> **Task directions**: Of the entries below, return exactly those lines that fall between the one containing "- CDC25B (cell division cycle 25B)" and the one containing "- MCM4 (minichromosome", the two end lines included.

> **Dataset extract**:

Start of Block

# LJP006 HT29 24H-JW-7-24-1-3.33

Organism: Homo sapiens
Source: Enrichr library LINCS L1000 Chem Pert
Set type: genes differentially expressed after treatment with a drug or compound
Resource: https://clue.io/

Up-regulated or higher (39):
- ADD3 (adducin 3)
- ALDH1A1 (aldehyde dehydrogenase 1 family member A1)
- ARHGAP29 (Rho GTPase activating protein 29)
- BASP1 (brain abundant membrane attached signal protein 1)
- BHLHE40 (basic helix-loop-helix family member e40)
- CD200 (CD200 molecule)
- CDH17 (cadherin 17)
- COLEC12 (collectin subfamily member 12)
- ETV1 (ETS variant transcription factor 1)
- FKBP14 (FKBP prolyl isomerase 14)
- GALC (galactosylceramidase)
- GAS7 (growth arrest specific 7)
- GPR137B (G protein-coupled receptor 137B)
- HEPH (hephaestin)
- ICAM1 (intercellular adhesion molecule 1)
- JUP (junction plakoglobin)
- KCTD12 (potassium channel tetramerization domain containing 12)
- KLK11 (kallikrein related peptidase 11)
- LXN (latexin)
- MCTP1 (multiple C2 and transmembrane domain containing 1)
- MFAP5 (microfibril associated protein 5)
- MX1 (MX dynamin like GTPase 1)
- PLSCR4 (phospholipid scramblase 4)
- PSMB8 (proteasome 20S subunit beta 8)
- QPCT (glutaminyl-peptide cyclotransferase)
- RARRES1 (retinoic acid receptor responder 1)
- RNF128 (ring finger protein 128)
- SCGB1D2 (secretoglobin family 1D member 2)
- SLC16A4 (solute carrier family 16 member 4)
- SLC1A1 (solute carrier family 1 member 1)
- SLC2A3 (solute carrier family 2 member 3)
- SLC4A4 (solute carrier family 4 member 4)
- SNX11 (sorting nexin 11)
- SORBS3 (sorbin and SH3 domain containing 3)
- SOX9 (SRY-box transcription factor 9)
- TSPAN8 (tetraspanin 8)
- ZBTB20 (zinc finger and BTB domain containing 20)
- ZNF292 (zinc finger protein 292)
- ZSCAN18 (zinc finger and SCAN domain containing 18)

Down-regulated or lower (28):
- AMMECR1 (AMMECR nuclear protein 1)
- CCL5 (C-C motif chemokine ligand 5)
- CCNE2 (cyclin E2)
- CDC25B (cell division cycle 25B)
- COL15A1 (collagen type XV alpha 1 chain)
- DHX9 (DExH-box helicase 9)
- DNM1L (dynamin 1L)
- FOSL1 (FOS like 1, AP-1 transcription factor subunit)
- GPM6B (glycoprotein M6B)
- IGHD (immunoglobulin heavy constant delta)
- IGHM (immunoglobulin heavy constant mu)
- IGLJ3 (immunoglobulin lambda joining 3)
- MCM4 (minichromosome maintenance complex component 4)
- MUC4 (mucin 4, cell surface associated)
- NFATC3 (nuclear factor of activated T cells 3)
- NPY1R (neuropeptide Y receptor Y1)
- ORC1 (origin recognition complex subunit 1)
- PCSK6 (proprotein convertase subtilisin/kexin type 6)
- PHLDA1 (pleckstrin homology like domain family A member 1)
- PRDX2 (peroxiredoxin 2)
- PTPN11 (protein tyrosine phosphatase non-receptor type 11)
- RAD51C (RAD51 paralog C)
- RRM1 (ribonucleotide reductase catalytic subunit M1)
- SERPINF1 (serpin family F member 1)
- SGCB (sarcoglycan beta)
- SLC6A8 (solute carrier family 6 member 8)
- SLC7A5 (solute carrier family 7 member 5)
- STIP1 (stress induced phosphoprotein 1)
Organism: Homo sapiens
Source: Enrichr library Sciplex Drug Perturbation Signatures 2025
Set type: genes differentially expressed after treatment with a drug or compound
Resource: https://jaspar.elixir.no/

Up-regulated or higher (499):
ABAT, ABCA12, ABHD2, ABL1, ACIN1, ACSS2, ADCY1, AEBP2, ALCAM, ALDH5A1, AMBRA1, AMMECR1, AMZ1, ANKRD11, ANKRD17, ANKRD46, ANKRD50, ANKS1B, AOPEP, AP2A2, AP4E1, APPBP2, AREG, ARFGEF1, ARHGAP29,
ARHGEF28, ARID2, ARID5B, ARPP19, ATF6B, ATF7IP, ATOSA, ATP11B, ATP13A3, ATP5F1D, ATXN2, ATXN7, AUH, BABAM2, BAZ2B, BBX, BCAR3, BCAS3, BCAS4, BCKDHB, BCL2L1, BICRAL, BPTF, BRD3, BRD7,
BRWD3, CALCR, CAND1, CATSPERG, CCSER1, CCT4, CD2AP, CDC42BPA, CDH18, CDPF1, CEMIP2, CENPF, CENPP, CHD1, CHD4, CHPF, CLASP2, CLIP1, CLU, CNKSR3, COG8, COL4A5, COX5B, COX6C, CRCP,
CREB3L4, CRYL1, CSTF1, CTNNA3, CTNND2, CTSA, CYP20A1, CYRIB, DCAF6, DCTN4, DDX5, DEK, DENND5A, DEPTOR, DFFA, DIS3L2, DLG1, DLGAP4, DNAAF9, DNAJB14, DNAJC13, DNMBP, DPEP2, DPP3, ECHDC1,
ECPAS, EEIG1, EEIG2, EFNA5, EI24, EIF2B2, EIF4G3, ELF2, ELK4, ELOVL2, ELP4, EML5, EMP2, ENO1, EP300, EP400, EPHA6, ERBB4, ERC2, ERP44, ESR1, ETFA, EVL, EXOC4, FAM193A,
FAR1, FARP1, FBP1, FBXL17, FBXL18, FBXO22, FBXW11, FCHO2, FGF12, FHIP1A, FKBP15, FLNB, FMN1, FNBP4, FOXO3, FRMD5, FRS2, FUT8, GALNS, GATA3, GATAD2A, GATAD2B, GDE1, GDI2, GFPT1,
GLCCI1, GLS2, GNA12, GNAI2, GNAS, GNB1, GNGT1, GNS, GOLGB1, GOLPH3, GPBP1, GPC6, GPD2, GREB1, GRIK5, GRTP1, GSPT1, GSTM3, GXYLT1, H2BC8, H4C8, HDAC2, HEATR6, HELLS, HIF1A,
HNRNPA2B1, HNRNPL, HS6ST3, HSPA4, HSPB1, HUWE1, ICE1, IGFBP4, INTS6, IP6K1, IRS1, ITPK1, JAK1, KDM5A, KHSRP, KIAA1217, KIF21A, KIF27, KIF2A, KIF3A, KIF5B, KLHL24, KLHL8, KMT2C, KMT5B,
KPNA1, KRT18, KRT19, KRT8, KTN1, LARGE1, LLGL2, LMTK2, LMX1B, LRBA, LRFN5, LRP1B, LRRC28, LRRC58, LRRFIP1, LUC7L3, LURAP1L, LYPD6B, MACROD2, MALRD1, MAN1A2, MAN2C1, MAP4K3, MAPK1, MAST4,
MBNL2, MDM4, MED12, MED13, MED14, MED6, MEGF9, METAP2, METTL9, MGAT5, MKRN1, MMAB, MMP16, MON2, MSH3, MYH9, MYL12B, MYO5C, MYO6, MYOF, NAALADL2, NBEAL2, NCKAP5, NCOA4, NCOA6,
NDUFS8, NECAB1, NEDD9, NFE2L2, NLK, NMT1, NOL9, NR6A1, NRCAM, NRF1, NRIP1, NUBPL, NXNL2, OGDH, OPHN1, OSBPL1A, OSBPL8, PABPC1, PAN3, PARD3, PARD6B, PBRM1, PCNX1, PCNX4, PDCD4,
PDXDC1, PDZRN3, PEBP1, PFDN5, PGM3, PGR, PHYKPL, PIGU, PIGX, PIK3CB, PIK3R1, PIK3R4, PJA2, PLCB1, PLCB4, PLEKHG3, PLXDC2, PMEPA1, PNISR, PNPLA8, PPFIBP1, PPHLN1, PPIG, PPIL3, PPM1D,
PPP6R3, PRDX1, PREX1, PRKCE, PRPF8, PSMA4, PSMB7, PSMC2, PSME3IP1, PTBP2, PTPN4, PTPRA, PTPRG, PUM2, QARS1, QKI, R3HDM2, RAB3GAP1, RAB7A, RABEP1, RAD23B, RALGAPA1, RALGPS2, RASSF8, RB1CC1,
RBBP7, RDX, RELL1, REV3L, RGS6, RIC8B, RMND1, RNF13, RNF130, RNPS1, ROBO1, RPL7, RPS15A, RSL24D1, RUFY1, S100A11, SACK1B, SARS2, SBF2, SBNO1, SCAF11, SCAI, SDC4, SDK1, SELENOS,
SEMA5A, SEPTIN11, SETD3, SFXN2, SGMS1, SH3KBP1, SHROOM2, SHTN1, SIAH2, SKI, SLC12A2, SLC19A2, SLC24A3, SLC25A25, SLC25A29, SLC26A2, SLC38A1, SLC38A2, SLC39A6, SLC6A14, SLC7A5, SLC7A6, SLC9A2, SNTB2, SOCS4,
SORCS2, SORT1, SPATA13, SPINT2, SPNS1, SPOP, SPTSSB, SQLE, SREBF1, SREBF2, SRGAP1, SRSF4, SSBP2, ST6GALNAC2, ST7L, ST8SIA6, STARD13, STC2, SUCO, SULF2, SUMF1, SURF4, SYCP2, SYNRG, SYT1,
TACC1, TADA3, TAF7, TANC1, TAOK3, TAPT1, TASOR, TASP1, TBC1D5, TBC1D9, TBC1D9B, TBL1XR1, TBX2, TCEAL4, TCFL5, TFAP2C, THRB, THSD4, TJP1, TJP3, TKT, TLE3, TLE5, TM9SF3, TMEM123,
TMEM131, TMEM131L, TMEM135, TMEM164, TMEM229B, TMEM64, TMLHE, TMPRSS4, TMTC2, TNPO3, TNRC18, TOGARAM1, TOP2A, TOPORS, TOR1AIP2, TPD52L1, TRAK1, TRIM37, TRIP12, TRPM7, TRUB2, TSPAN14, TTC3, TULP4, TXNDC15,
TXNRD2, UBAP2, UBE2E1, UBE2H, UBE2K, UBL4A, UBN1, UBR5, UGCG, ULK1, UPF2, USP39, USP48, VAMP8, VAPB, VAV3, VEZF1, VGLL4, VIRMA, VPS13A, VPS41, WASHC2A, WASHC2C, WASHC4, WASHC5,
WDR26, WDR70, WIPF1, WSB2, WWOX, WWP2, XPC, XPR1, XRN1, YAF2, YTHDF3, YY1, ZBTB41, ZFAND6, ZFC3H1, ZFYVE16, ZMYM2, ZMYND8, ZNF141, ZNF148, ZNF280D, ZNF516, ZNF800, ZNF91

Down-regulated or lower (499):
ABCC1, ABCC3, ABR, ACACA, ACAP2, ACTG1, ACTN1, ADCY9, ADGRG6, ADGRL1, ADNP, ADRM1, AFF4, AFG2A, AGAP1, AGO2, AGR2, AK1, ANAPC5, ANGEL1, ANKRD28, AP1G1, AP1M2, APBB2, APRT,
ARID1A, ARSG, ASAP1, ASAP2, ASCC2, ASH1L, ASPM, ATAD2, ATP6V0E1, ATP8B1, ATP9A, ATXN10, AUTS2, BAIAP2L1, BASP1, BAZ1A, BCL2, BCL9L, BCLAF1, BIRC6, BMP7, BRCA1, BRCA2, BRI3BP, BRIP1,
BRK1, BTBD7, BTBD9, CA12, CACNG4, CADM1, CALM2, CALR, CAPNS1, CAPZB, CBFA2T3, CBL, CBX1, CCDC47, CCDC57, CCND1, CCNF, CD81, CDC25C, CDC73, CDH15, CDK13, CDK19, CDK5RAP2, CELSR1,
CENPB, CENPE, CERS6, CHURC1, CKAP5, CLEC16A, CLPTM1, CLSTN1, CLTC, CMIP, CMSS1, COBL, COBLL1, COMMD1, COPE, COX4I1, COX7A2, COX8A, CSDE1, CTNND1, CUX1, CYB561, CYBA, DAPK3, DCTN2,
DDX6, DEAF1, DGKH, DHDDS, DHX9, DIDO1, DIP2B, DLGAP5, DNAJB1, DNAJC22, DNASE2, DNM2, DOCK6, DOP1B, DRAP1, DUSP16, DYNC1H1, E2F3, ECE1, EEF2, EIF1, EIF2AK2, EIF3B, EIF4B, EIF4G1,
EIF4G2, ELAPOR1, EPB41, EPCAM, ERGIC1, ESCO1, EXOC6B, EYA2, EZR, FANCC, FAU, FDPS, FLII, FLNA, FNDC3A, GALNT10, GAPDH, GAREM1, GFOD2, GLG1, GNA14, GNAQ, GON4L, GPATCH8, GRB2,
GSE1, GSTZ1, GTF2IRD1, H1-10, H3-3B, HCFC1, HDGF, HDGFL3, HDLBP, HELZ2, HEXA, HIP1, HIVEP3, HLA-A, HLA-E, HLCS, HNRNPC, HSBP1, HSP90AA1, HSP90AB1, HSP90B1, HSPD1, IDH2, IFI27, IFI6,
IFITM3, IGF1R, IGFBP5, IMMP2L, IQANK1, IQGAP1, ISG15, ITFG1, ITGB1, ITGB4, ITGB5, ITGB6, ITPKC, JARID2, JMJD1C, JUP, KCNK6, KDELR1, KDELR2, KDM2A, KDM2B, KIF11, KLF6, KNL1, KNOP1,
KPNA2, KPNA6, KPNB1, KRT10, LAPTM4B, LDHA, LDLR, LGALS3BP, LOC112694756, LPP, LRRFIP2, LY6E, MACF1, MAGED2, MAP3K20, MAP3K5, MBOAT7, MCM3AP, MDN1, MECP2, MED12L, MED13L, MEIS1, MGMT, MIB1,
MICU1, MIS18BP1, MKI67, MLLT10, MROH1, MRPL13, MRPS23, MRTFA, MYH10, MYL6, MYO10, MYO1E, MYO5A, MYO5B, NARS2, NCAM2, NCK1, NCOA2, NCOA3, NCOR1, NDUFA13, NEBL, NF2, NHERF1, NIN,
NIPAL2, NIPBL, NOLC1, NOP58, NR2F2, NR3C1, NT5C2, NT5C3A, NTN1, NUDC, NUP107, NUP153, NUP210, NUSAP1, OAS3, ODF2, OGFR, OLA1, OSBPL10, OTUD7B, OXNAD1, OXR1, PAAF1, PACS1, PARN,
PARP14, PAWR, PBX3, PCMT1, PCNX2, PCSK6, PDIA3, PDS5A, PDXK, PFKL, PFN1, PGRMC2, PHF21A, PI4KB, PIBF1, PIP4K2A, PIP5K1A, PITPNB, PITPNC1, PKM, PKN1, PKN2, PKP4, PLEKHA6, PLEKHA7,
PLXNB2, PML, POGZ, POLR1A, POM121C, POTEF, PPM1G, PPM1L, PPP1R12A, PPP1R15B, PPP3CA, PPP4R3B, PRDX5, PRELID1, PRIM2, PRKAR2A, PRKCSH, PRKDC, PRKRIP1, PRPF6, PRR11, PRR14L, PRRC2C, PSEN1, PSMD7,
PTEN, PTGES2, QTMAN, RAB10, RAB5A, RACK1, RAD18, RAD51B, RAD51C, RALGDS, RANBP17, RASAL2, RBM47, RBMS1, RERG, RFWD3, RGS3, RHEB, RHOBTB3, RHPN2, RNASE3, RNF103-CHMP3, RNF121, RNF149, RNF216,
RPL10A, RPL12, RPL13A, RPL15, RPL18, RPL26, RPL28, RPL29, RPL3, RPL30, RPL32, RPL34, RPL36, RPL36A, RPL37, RPL37A, RPL38, RPL6, RPL8, RPLP0, RPLP1, RPLP2, RPS11, RPS15, RPS16,
RPS17, RPS19, RPS2, RPS21, RPS23, RPS25, RPS28, RPS29, RPS5, RPS6, RPS9, RRP15, RSBN1, RSRC1, RTN3, RTN4, SEC23A, SEC63, SEL1L, SEMA3B, SEMA3C, SEPTIN9, SF3B3, SH3RF1, SHISA9,
SIDT1, SIL1, SKA2, SLC10A7, SLC25A1, SLC25A3, SLC31A1, SLC39A11, SLC43A2, SLC4A7, SLC6A4, SLC7A1, SLCO3A1, SMAD3, SMURF1, SMURF2, SMYD3, SMYD4, SON, SPATS2, SPICE1, SPIDR, SPPL2A, SRRM2, SSBP3,
SSR4, ST3GAL1, STAT1, STRBP, SUPT6H, SYNE2, SYNGAP1, SYT10, SYT12, TAF3, TASOR2, TCF7L2, TFF1, TFF3, TGOLN2, THOC7, TIAM1, TIMP1, TMEM120B, TMEM150C, TMEM245, TMOD3, TMPO, TMSB10, TMSB4X,
TOM1L1, TOP1, TPI1, TPM3, TPM4, TPT1, TPX2, TRA2A, TRIM28, TRIM56, TRIP11, TTC17, TUBA1B, TUBA1C, TUBB, TUBD1, U2SURP, UBA1, UBE2D2, UBE2D3, UBE3A, UBTF, UBXN7, UIMC1, UNK,
USP25, USP37, USP54, UVRAG, VAV2, VCL, VMP1, WSB1, XPO1, XPO5, XYLT1, YEATS2, YWHAE, YWHAQ, ZBTB35, ZFHX3, ZNF106, ZNF512B, ZNF562, ZNF609, ZNF652, ZNF730, ZRANB3, ZYG11A

Set: MCF7 ENMD-2076 100NM 24H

End of Block

> **Reply to the exercise**:
- CDC25B (cell division cycle 25B)
- COL15A1 (collagen type XV alpha 1 chain)
- DHX9 (DExH-box helicase 9)
- DNM1L (dynamin 1L)
- FOSL1 (FOS like 1, AP-1 transcription factor subunit)
- GPM6B (glycoprotein M6B)
- IGHD (immunoglobulin heavy constant delta)
- IGHM (immunoglobulin heavy constant mu)
- IGLJ3 (immunoglobulin lambda joining 3)
- MCM4 (minichromosome maintenance complex component 4)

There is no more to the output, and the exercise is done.